Organ-specific mechanisms of lymphatic vascular development and specialisation

Pathological lymphatic diseases mostly affect vessels of specific tissues, yet organ-specific regulation of lymphatic development and function remain unexplored. This project aimed to identify genes and mechanisms regulating organ-specific lymphatic vascular development and explore the therapeutic potential of our newly identified tissue-specific lymphatic endothelial progenitor cell (LEPC). Using advanced mouse genetics, imaging and single cell transcriptomics, we identified novel mechanisms controlling lymphatic vessel formation from progenitors of non-venous and venous origins, and established tools for the functional characterization of LEPCs and the process of lymphvasculogenesis. Our results provide fundamental new insights into how lymphatic vessels are formed, but they may also create a better understanding of the reasons for common diseases characterized by (organ-specific) impairment of lymphatic function.

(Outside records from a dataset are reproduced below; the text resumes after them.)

# Sulfur relay system - Virgibacillus sp. SK37
KEGG pathway vir04122
Organism: Virgibacillus sp. SK37 (Prokaryotes > Bacteria > Bacilli > Virgibacillus)
Class: Genetic Information Processing > Folding, sorting and degradation

Ubiquitin and ubiquitin-like proteins (Ubls) are signalling messengers that control many cellular functions, such as cell proliferation, apoptosis, and DNA repair. It is suggested that Ub-protein modification evolved from prokaryotic sulfurtransfer systems. Molybdenum cofactor (Moco) and thiamin are sulfur-containing cofactors whose biosynthesis includes a key sulfur transfer step that uses unique sulfur carrier proteins, MoaD and ThiS. Ubiquitin, MoaD, and ThiS are all structurally related proteins whose C-termini are activated through adenylation by homologous E1-like enzymes. s2T biosynthesis may share similar chemistry with Moco and thiamin synthesis. In Saccharomyces cerevisiae, Urm1 and Uba4 function as part of a ubl protein conjugation system, though they have sequence homology to bacterial sulfur-transfer enzymes and the ability to function in sulfur transfer.

## Interactions and regulation (reference wiring, genes placed by orthology)
Key: -> activation, -| inhibition, => induced expression, =| repressed expression, --- binding, -+- dissociation, ..> indirect effect, -/- lost interaction, ... state change.
X953_08495 [iscS]/X953_09365 [iscS] -> X953_02510 [TST]
X953_08495 [iscS]/X953_09365 [iscS] -> X953_18570 [tusA]
X953_05450 [moaD] --- X953_09855 [moeB]
X953_05450 [moaD] -> X953_05445 [MOCS2B]
X953_08495 [iscS]/X953_09365 [iscS] -> X953_09855 [moeB]
X953_08495 [iscS]/X953_09365 [iscS] -> X953_08500 [thiI]
X953_08500 [thiI] --- X953_15605 [thiF]
X953_15615 [thiS] -> X953_15605 [thiF]

## Genes
X953_08495: aminotransferase V [K04487; EC 2.8.1.7]
X953_09365: cysteine desulfurase [K04487; EC 2.8.1.7]
X953_02510: 3-mercaptopyruvate sulfurtransferase [K01011; EC 2.8.1.1, 2.8.1.2]
X953_18570: hypothetical protein [K04085; EC 2.8.1.-]
X953_09370: thiouridylase [K00566; EC 2.8.1.13]
X953_05445: molybdenum cofactor biosynthesis protein MoaE [K03635; EC 2.8.1.12]
X953_12855: molybdenum cofactor biosynthesis protein A [K03639; EC 4.1.99.22]
X953_05450: molybdenum cofactor biosynthesis protein MoaD [K03636]
X953_09855: thiamine biosynthesis protein ThiF [K21029; EC 2.7.7.80]
X953_03195: molybdenum cofactor biosynthesis protein C [K03637; EC 4.6.1.17]
X953_08545: molybdenum cofactor biosynthesis protein B [K03638; EC 2.7.7.75]
X953_08500: thiamine biosynthesis protein ThiI [K03151; EC 2.8.1.4]
X953_15615: sulfur carrier protein ThiS [K03154]
X953_15605: thiamine/molybdopterin biosynthesis protein MoeB [K03148; EC 2.7.7.73]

Building on our discovery of a previously unknown progenitor cell type that is required for lymphatic vessel development in an organ-specific manner, we aimed to identify the origin and function of lymphatic endothelial progenitor cells (LEPCs) during development, and to assess their potential for therapeutic lymphatic regeneration. Towards this aim, we have performed single cell RNA sequencing of LECs of mouse embryonic mesenteries, which will be utilized to identify the (mesenteric) LEPC specific transcriptome. In addition, we have developed and characterized novel transgenic models and methodology for the purpose of targeting and studying non-venous derived LEPCs and the lymphvasculogenic process of vessel formation in vivo and ex vivo. Analysis of genetic mouse models has further uncovered novel mechanisms controlling lymphatic vessel formation from progenitors of both non-venous and venous origins. Research results have been presented in major international vascular biology conferences, and published in peer-reviewed scientific journals.

Single cell transcriptome data generated for LECs of early embryonic mesenteries will be used for unambiguous molecular definition of LEPCs. New methodology and genetic tools have been established to allow reconstruction of early mesenteric vascular development and dynamic studies of lymphvasculogenic vessel formation ex vivo. Together these data and tools will allow studying the functional properties of non-venous derived LEC progenitors.